> **Exercise input**:
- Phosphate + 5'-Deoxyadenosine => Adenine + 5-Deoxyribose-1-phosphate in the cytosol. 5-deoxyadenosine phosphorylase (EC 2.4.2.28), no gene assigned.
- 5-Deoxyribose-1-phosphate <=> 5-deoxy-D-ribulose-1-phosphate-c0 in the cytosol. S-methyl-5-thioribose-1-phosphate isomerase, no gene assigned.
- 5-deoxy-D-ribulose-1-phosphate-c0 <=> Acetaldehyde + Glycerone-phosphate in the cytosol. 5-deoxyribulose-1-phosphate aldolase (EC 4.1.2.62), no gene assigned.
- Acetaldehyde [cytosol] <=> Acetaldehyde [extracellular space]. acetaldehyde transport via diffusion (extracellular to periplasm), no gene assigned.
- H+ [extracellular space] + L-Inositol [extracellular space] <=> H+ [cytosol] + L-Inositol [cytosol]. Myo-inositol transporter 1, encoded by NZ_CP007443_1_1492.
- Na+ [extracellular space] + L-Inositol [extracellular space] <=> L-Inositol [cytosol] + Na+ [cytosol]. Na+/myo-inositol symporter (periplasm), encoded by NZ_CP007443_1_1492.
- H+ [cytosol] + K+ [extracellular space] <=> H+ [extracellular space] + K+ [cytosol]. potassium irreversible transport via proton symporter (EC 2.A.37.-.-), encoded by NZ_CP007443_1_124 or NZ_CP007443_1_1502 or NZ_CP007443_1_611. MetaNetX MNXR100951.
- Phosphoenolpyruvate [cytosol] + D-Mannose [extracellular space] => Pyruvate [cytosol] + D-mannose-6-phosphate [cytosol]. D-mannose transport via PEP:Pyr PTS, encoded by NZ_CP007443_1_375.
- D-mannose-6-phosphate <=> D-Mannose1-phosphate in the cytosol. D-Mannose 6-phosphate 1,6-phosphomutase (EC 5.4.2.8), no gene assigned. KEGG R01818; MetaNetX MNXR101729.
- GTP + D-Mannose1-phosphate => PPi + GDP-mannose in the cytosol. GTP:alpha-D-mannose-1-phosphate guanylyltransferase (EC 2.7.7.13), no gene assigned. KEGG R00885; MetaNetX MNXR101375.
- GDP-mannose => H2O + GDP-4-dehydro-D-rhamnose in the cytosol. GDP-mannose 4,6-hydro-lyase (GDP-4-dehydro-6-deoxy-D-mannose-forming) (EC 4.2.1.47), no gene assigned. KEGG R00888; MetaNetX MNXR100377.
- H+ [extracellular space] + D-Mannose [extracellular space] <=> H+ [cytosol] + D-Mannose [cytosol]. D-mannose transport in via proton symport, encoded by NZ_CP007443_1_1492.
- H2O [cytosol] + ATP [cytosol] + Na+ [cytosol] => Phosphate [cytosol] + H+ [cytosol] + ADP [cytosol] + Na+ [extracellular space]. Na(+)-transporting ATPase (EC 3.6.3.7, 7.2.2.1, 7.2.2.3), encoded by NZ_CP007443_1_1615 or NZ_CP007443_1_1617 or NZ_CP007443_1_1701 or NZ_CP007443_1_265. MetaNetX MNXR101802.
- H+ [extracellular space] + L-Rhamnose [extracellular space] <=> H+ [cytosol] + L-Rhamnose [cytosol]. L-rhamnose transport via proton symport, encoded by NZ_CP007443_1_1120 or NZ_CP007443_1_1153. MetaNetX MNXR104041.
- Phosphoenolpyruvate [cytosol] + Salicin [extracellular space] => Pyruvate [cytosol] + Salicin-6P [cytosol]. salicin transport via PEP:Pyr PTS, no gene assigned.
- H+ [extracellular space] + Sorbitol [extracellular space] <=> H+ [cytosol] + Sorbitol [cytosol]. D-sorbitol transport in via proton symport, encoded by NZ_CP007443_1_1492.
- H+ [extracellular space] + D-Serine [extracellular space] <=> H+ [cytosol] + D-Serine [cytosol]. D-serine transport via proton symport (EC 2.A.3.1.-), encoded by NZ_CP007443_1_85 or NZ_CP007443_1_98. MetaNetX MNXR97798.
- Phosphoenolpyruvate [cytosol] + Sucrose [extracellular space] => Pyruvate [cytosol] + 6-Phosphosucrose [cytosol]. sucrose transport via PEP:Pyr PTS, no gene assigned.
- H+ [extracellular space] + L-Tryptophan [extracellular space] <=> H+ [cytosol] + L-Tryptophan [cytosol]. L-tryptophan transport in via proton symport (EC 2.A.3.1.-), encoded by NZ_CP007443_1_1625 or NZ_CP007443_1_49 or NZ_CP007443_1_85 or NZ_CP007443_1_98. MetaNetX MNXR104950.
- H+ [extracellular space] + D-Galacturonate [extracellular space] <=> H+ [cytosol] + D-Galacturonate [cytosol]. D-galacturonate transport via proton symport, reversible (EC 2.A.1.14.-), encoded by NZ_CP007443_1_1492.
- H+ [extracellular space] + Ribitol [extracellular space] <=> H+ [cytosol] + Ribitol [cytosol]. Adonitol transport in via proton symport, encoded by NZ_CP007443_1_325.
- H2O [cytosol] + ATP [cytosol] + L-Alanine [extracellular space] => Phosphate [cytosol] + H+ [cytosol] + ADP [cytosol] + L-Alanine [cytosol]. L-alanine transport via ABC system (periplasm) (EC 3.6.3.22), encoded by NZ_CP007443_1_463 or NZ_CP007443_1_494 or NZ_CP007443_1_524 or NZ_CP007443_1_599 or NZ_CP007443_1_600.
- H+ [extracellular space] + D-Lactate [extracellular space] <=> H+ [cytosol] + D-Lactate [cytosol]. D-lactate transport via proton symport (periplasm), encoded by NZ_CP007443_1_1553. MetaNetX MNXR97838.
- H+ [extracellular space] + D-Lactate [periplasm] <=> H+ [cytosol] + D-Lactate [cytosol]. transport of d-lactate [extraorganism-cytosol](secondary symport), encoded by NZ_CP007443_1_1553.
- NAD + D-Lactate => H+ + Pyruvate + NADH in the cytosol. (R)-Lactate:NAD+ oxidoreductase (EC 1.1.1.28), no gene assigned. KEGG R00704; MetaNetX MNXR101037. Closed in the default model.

> **Instructions for the task**:
With the first line being the one containing "- 5-Deoxyribose-1-phosphate <=>" and the last line the one containing "- Phosphoenolpyruvate [cytosol] + D-Mannose", transcribe exactly the lines above that fall in that range.

> **Response**:
- 5-Deoxyribose-1-phosphate <=> 5-deoxy-D-ribulose-1-phosphate-c0 in the cytosol. S-methyl-5-thioribose-1-phosphate isomerase, no gene assigned.
- 5-deoxy-D-ribulose-1-phosphate-c0 <=> Acetaldehyde + Glycerone-phosphate in the cytosol. 5-deoxyribulose-1-phosphate aldolase (EC 4.1.2.62), no gene assigned.
- Acetaldehyde [cytosol] <=> Acetaldehyde [extracellular space]. acetaldehyde transport via diffusion (extracellular to periplasm), no gene assigned.
- H+ [extracellular space] + L-Inositol [extracellular space] <=> H+ [cytosol] + L-Inositol [cytosol]. Myo-inositol transporter 1, encoded by NZ_CP007443_1_1492.
- Na+ [extracellular space] + L-Inositol [extracellular space] <=> L-Inositol [cytosol] + Na+ [cytosol]. Na+/myo-inositol symporter (periplasm), encoded by NZ_CP007443_1_1492.
- H+ [cytosol] + K+ [extracellular space] <=> H+ [extracellular space] + K+ [cytosol]. potassium irreversible transport via proton symporter (EC 2.A.37.-.-), encoded by NZ_CP007443_1_124 or NZ_CP007443_1_1502 or NZ_CP007443_1_611. MetaNetX MNXR100951.
- Phosphoenolpyruvate [cytosol] + D-Mannose [extracellular space] => Pyruvate [cytosol] + D-mannose-6-phosphate [cytosol]. D-mannose transport via PEP:Pyr PTS, encoded by NZ_CP007443_1_375.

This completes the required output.